Using the records below, output the stretch that opens with the line containing "alpha or beta glcosidase (acting on maltotridecaose)" and closes with the line containing "alpha or beta glcosidase (acting on maltooctaose)", exactly and including both lines, with nothing more.

════════════════

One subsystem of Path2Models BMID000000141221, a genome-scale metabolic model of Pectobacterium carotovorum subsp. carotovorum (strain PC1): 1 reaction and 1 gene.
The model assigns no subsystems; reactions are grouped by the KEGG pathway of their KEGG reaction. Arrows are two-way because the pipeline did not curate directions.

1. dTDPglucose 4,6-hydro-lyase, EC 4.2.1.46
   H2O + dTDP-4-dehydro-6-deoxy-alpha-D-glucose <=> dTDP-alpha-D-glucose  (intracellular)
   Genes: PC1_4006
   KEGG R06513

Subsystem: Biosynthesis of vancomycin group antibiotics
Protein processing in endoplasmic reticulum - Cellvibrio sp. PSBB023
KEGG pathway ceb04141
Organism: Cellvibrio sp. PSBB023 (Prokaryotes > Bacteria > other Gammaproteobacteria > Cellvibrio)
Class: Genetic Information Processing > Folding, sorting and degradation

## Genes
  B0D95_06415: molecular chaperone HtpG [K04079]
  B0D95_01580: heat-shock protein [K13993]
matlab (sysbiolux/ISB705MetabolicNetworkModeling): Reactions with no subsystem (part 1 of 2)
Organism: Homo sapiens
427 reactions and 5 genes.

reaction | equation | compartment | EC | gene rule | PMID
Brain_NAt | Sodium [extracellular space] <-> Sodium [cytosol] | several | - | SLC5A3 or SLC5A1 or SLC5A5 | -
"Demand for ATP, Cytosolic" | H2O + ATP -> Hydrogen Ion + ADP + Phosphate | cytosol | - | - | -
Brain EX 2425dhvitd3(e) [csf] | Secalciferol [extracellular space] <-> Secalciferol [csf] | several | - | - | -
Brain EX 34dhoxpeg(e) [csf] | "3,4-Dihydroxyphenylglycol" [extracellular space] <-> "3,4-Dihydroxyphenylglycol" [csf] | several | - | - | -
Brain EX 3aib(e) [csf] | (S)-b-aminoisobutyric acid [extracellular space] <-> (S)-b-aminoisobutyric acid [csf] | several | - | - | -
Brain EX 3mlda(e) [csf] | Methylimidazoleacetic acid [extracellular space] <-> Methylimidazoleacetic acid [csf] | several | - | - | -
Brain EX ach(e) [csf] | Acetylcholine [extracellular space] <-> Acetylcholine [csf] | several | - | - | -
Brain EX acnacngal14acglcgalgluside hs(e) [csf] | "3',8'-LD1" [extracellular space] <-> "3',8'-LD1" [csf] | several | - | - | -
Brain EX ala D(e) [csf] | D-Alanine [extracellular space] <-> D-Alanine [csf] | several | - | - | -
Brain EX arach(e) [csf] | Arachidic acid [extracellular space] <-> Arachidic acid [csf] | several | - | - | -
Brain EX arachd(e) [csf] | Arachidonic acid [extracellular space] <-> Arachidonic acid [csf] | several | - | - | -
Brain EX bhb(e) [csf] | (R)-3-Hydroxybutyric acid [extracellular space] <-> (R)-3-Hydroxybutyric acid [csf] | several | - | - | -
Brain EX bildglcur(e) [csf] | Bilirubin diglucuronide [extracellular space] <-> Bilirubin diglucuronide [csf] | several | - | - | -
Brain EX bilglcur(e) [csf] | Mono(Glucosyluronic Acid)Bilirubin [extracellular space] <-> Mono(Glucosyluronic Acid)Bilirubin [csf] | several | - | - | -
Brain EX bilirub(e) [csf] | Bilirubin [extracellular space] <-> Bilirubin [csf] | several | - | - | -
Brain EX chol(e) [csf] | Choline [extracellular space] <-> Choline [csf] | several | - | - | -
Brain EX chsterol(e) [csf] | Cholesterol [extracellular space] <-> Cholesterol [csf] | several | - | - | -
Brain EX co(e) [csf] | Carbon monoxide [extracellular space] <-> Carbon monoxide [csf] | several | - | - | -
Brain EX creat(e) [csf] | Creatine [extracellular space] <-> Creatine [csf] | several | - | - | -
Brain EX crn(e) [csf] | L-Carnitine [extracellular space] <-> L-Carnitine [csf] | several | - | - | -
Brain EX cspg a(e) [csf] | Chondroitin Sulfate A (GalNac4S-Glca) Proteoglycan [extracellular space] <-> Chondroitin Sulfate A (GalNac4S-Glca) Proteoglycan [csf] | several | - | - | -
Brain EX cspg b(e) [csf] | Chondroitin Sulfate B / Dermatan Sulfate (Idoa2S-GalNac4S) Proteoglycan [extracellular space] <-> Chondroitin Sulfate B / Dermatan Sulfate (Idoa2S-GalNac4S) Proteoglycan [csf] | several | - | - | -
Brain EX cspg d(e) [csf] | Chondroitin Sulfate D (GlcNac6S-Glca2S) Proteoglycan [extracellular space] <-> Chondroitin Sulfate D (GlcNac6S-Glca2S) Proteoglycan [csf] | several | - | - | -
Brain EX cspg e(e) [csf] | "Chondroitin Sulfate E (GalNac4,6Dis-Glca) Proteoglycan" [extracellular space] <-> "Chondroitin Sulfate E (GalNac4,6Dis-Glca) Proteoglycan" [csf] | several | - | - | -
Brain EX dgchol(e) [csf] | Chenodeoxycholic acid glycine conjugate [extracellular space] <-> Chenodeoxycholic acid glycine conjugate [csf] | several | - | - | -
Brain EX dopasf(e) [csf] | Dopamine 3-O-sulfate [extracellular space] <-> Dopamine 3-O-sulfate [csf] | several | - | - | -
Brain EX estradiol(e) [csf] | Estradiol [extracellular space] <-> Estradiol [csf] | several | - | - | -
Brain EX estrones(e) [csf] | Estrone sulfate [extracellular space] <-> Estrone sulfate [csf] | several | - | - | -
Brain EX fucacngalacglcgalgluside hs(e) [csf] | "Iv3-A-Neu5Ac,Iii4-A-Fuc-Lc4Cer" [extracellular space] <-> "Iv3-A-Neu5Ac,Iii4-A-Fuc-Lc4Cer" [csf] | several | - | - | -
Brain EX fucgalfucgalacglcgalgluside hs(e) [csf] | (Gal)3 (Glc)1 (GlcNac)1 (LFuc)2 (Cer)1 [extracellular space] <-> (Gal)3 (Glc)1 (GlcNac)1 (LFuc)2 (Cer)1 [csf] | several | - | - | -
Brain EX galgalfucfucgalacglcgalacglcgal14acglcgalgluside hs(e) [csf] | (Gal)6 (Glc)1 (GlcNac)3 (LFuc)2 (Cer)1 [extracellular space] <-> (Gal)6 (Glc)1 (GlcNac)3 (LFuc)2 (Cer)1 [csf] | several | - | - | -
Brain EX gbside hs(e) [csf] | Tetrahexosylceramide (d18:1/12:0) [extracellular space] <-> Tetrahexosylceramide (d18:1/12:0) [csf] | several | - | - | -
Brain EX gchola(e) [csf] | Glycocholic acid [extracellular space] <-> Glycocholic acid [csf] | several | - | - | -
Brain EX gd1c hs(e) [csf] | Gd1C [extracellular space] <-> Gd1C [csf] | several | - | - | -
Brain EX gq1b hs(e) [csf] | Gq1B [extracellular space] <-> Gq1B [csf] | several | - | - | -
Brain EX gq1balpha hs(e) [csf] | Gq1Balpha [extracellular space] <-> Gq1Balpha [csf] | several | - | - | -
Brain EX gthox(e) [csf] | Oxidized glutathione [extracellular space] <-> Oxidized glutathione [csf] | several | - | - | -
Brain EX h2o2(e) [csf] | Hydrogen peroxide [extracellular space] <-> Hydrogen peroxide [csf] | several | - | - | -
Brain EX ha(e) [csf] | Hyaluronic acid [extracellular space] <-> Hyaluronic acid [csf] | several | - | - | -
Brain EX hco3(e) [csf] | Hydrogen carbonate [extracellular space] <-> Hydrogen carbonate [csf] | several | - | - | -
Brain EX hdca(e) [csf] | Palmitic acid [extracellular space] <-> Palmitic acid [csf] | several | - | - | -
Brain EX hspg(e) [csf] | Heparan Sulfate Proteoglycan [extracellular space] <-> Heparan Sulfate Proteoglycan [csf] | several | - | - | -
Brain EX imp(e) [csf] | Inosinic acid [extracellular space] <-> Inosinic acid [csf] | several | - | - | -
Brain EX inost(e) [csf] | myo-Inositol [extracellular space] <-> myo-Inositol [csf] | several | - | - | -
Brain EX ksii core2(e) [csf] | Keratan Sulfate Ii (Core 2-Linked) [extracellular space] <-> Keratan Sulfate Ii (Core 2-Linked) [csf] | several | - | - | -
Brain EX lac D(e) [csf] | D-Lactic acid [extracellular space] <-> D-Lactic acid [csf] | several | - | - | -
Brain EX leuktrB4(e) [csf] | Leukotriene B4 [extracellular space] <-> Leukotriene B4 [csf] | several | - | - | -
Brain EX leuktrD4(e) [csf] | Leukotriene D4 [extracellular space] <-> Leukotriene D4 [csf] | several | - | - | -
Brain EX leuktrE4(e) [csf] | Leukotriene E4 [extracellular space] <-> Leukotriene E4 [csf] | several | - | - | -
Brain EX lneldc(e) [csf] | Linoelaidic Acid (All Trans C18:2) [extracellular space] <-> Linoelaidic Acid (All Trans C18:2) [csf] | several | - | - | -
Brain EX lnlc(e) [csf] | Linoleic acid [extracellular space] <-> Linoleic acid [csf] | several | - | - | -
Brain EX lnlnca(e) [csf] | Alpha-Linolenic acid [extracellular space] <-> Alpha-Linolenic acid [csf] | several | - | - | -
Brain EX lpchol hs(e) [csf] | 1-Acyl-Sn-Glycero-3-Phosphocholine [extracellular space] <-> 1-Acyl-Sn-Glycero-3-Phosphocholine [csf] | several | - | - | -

════════════════

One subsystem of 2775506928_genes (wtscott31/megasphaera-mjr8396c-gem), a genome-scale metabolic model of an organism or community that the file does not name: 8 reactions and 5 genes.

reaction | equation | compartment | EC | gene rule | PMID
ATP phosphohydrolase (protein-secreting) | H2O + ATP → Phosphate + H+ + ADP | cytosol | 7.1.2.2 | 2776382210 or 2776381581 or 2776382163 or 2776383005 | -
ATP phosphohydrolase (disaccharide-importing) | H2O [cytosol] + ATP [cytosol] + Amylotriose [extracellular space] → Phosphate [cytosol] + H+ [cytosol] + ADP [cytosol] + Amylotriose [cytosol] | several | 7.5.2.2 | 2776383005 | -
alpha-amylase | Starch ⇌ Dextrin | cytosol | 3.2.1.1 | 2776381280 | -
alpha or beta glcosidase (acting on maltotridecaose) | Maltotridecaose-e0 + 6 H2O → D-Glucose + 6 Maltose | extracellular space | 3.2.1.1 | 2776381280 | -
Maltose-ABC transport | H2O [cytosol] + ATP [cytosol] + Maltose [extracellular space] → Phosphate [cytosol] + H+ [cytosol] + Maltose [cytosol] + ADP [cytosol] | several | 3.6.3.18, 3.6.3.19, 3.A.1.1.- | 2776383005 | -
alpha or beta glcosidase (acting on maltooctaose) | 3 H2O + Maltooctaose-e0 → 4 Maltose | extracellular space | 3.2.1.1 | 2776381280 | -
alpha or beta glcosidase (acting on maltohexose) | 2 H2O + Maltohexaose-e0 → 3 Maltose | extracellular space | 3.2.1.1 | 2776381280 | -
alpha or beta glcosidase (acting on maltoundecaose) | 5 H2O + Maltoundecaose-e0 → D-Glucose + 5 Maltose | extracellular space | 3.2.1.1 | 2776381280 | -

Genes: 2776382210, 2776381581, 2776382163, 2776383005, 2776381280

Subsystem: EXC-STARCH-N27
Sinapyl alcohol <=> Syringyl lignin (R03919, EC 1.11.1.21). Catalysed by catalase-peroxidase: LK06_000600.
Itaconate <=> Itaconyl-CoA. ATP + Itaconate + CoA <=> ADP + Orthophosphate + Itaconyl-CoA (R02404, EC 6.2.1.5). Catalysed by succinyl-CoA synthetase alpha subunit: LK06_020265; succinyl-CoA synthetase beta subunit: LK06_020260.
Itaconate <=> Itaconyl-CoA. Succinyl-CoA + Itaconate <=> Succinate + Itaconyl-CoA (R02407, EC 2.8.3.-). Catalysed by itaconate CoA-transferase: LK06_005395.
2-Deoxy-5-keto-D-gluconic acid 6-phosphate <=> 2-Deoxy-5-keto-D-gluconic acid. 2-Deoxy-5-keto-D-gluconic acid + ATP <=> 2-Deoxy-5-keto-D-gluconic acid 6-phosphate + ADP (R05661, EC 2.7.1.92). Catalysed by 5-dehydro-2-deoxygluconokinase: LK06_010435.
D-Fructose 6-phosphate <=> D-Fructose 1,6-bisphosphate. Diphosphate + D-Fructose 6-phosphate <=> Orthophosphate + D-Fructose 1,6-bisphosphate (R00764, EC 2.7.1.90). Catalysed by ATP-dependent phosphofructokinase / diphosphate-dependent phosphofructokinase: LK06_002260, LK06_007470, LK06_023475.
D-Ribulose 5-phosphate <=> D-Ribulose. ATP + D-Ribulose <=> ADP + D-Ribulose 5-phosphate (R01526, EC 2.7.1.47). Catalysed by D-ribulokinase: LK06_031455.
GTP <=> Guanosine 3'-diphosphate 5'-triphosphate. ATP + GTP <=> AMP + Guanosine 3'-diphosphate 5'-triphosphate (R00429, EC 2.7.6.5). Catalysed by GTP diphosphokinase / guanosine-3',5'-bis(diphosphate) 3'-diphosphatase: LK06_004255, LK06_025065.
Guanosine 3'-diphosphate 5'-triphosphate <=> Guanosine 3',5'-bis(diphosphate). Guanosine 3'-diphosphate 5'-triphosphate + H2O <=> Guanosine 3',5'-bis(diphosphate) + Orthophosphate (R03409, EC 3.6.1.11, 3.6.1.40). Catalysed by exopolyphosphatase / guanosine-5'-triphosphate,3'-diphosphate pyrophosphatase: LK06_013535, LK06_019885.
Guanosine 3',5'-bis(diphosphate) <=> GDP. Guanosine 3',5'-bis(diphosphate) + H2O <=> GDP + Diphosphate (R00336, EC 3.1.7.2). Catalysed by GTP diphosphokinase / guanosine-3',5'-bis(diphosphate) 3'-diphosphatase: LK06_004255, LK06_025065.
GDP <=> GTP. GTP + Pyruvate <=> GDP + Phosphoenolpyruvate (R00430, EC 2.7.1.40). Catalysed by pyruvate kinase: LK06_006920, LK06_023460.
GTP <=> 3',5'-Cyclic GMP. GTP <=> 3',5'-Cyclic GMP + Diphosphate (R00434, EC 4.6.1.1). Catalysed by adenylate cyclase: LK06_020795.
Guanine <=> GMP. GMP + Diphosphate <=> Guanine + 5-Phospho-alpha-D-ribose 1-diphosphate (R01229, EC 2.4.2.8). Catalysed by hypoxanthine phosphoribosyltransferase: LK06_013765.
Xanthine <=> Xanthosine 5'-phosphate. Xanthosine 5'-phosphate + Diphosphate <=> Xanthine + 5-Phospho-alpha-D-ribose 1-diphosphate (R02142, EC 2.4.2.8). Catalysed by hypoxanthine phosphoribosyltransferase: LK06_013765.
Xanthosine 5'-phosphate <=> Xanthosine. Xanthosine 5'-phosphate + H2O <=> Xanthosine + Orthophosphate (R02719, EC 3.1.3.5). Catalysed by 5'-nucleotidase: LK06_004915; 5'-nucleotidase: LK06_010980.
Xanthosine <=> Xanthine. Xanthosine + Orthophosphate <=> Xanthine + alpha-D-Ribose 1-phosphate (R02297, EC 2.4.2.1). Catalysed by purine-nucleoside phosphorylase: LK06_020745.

════════════════

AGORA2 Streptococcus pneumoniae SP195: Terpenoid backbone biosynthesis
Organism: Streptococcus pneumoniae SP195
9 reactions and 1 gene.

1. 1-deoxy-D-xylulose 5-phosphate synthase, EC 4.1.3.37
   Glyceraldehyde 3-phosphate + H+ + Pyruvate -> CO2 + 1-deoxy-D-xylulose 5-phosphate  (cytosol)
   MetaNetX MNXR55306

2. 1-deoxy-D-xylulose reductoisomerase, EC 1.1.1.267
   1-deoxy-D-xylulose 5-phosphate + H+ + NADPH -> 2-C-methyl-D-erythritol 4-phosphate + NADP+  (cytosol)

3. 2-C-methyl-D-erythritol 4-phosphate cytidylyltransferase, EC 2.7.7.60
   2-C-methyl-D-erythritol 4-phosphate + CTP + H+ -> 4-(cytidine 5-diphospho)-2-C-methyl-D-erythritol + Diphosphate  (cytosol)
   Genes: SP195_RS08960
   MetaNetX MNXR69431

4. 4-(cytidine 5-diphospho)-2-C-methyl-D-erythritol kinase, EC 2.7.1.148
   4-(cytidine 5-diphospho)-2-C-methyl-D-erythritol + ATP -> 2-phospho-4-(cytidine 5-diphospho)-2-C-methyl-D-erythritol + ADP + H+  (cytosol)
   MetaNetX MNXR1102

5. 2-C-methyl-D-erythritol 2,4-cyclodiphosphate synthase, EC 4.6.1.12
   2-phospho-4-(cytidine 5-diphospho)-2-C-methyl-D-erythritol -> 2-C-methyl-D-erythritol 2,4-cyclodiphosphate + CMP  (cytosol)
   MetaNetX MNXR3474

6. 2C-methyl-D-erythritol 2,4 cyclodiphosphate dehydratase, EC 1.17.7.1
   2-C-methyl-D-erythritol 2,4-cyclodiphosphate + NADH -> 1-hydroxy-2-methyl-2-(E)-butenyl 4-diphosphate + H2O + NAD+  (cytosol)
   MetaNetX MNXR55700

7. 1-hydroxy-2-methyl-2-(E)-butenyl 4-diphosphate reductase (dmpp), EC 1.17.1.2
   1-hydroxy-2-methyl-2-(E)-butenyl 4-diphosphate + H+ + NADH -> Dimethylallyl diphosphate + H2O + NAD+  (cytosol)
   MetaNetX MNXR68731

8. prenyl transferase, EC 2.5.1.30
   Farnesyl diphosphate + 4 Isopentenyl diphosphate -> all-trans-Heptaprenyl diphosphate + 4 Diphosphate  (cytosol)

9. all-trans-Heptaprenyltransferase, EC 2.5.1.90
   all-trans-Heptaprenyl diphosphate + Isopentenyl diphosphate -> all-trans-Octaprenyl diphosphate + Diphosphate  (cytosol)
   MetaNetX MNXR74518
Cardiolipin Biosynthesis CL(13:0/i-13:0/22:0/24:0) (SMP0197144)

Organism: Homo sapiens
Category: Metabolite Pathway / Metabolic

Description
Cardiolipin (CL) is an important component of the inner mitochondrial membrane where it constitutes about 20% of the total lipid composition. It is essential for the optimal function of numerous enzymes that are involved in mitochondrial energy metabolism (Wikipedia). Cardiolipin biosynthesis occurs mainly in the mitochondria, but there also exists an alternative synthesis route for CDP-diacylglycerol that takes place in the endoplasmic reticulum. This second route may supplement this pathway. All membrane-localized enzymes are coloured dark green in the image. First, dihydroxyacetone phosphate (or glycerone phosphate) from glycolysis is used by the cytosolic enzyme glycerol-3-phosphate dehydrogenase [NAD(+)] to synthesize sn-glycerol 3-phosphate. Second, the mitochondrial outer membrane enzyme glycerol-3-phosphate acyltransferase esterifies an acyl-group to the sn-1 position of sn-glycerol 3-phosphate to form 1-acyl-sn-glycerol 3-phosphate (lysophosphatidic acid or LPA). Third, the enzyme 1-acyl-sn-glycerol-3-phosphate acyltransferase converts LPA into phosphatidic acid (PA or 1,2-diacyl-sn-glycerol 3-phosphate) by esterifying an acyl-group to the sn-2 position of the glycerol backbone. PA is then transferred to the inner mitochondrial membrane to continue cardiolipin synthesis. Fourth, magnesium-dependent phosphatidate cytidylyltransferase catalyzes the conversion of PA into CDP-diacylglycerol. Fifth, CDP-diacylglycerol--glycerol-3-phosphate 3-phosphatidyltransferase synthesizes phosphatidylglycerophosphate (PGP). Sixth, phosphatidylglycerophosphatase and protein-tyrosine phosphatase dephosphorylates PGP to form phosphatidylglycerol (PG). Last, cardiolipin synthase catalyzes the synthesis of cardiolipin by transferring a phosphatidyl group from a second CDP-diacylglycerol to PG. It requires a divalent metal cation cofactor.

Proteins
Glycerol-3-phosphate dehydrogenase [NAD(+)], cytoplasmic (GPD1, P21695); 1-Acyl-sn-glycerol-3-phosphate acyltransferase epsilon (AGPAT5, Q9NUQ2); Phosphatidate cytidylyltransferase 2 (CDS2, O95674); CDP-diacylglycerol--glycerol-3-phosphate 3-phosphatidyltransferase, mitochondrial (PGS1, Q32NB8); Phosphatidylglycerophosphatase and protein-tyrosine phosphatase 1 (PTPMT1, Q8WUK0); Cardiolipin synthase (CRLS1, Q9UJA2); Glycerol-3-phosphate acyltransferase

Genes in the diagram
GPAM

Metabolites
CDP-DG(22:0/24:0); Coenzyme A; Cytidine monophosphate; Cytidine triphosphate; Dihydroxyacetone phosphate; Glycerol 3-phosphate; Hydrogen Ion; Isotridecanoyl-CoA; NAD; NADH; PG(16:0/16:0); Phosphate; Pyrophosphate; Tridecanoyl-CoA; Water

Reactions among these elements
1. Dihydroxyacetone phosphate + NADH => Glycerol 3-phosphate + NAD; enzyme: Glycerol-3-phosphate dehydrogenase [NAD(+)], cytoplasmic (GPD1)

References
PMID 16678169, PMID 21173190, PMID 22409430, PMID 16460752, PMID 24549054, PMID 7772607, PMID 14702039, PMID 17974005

════════════════

EXPECTED OUTPUT –
alpha or beta glcosidase (acting on maltotridecaose) | Maltotridecaose-e0 + 6 H2O → D-Glucose + 6 Maltose | extracellular space | 3.2.1.1 | 2776381280 | -
Maltose-ABC transport | H2O [cytosol] + ATP [cytosol] + Maltose [extracellular space] → Phosphate [cytosol] + H+ [cytosol] + Maltose [cytosol] + ADP [cytosol] | several | 3.6.3.18, 3.6.3.19, 3.A.1.1.- | 2776383005 | -
alpha or beta glcosidase (acting on maltooctaose) | 3 H2O + Maltooctaose-e0 → 4 Maltose | extracellular space | 3.2.1.1 | 2776381280 | -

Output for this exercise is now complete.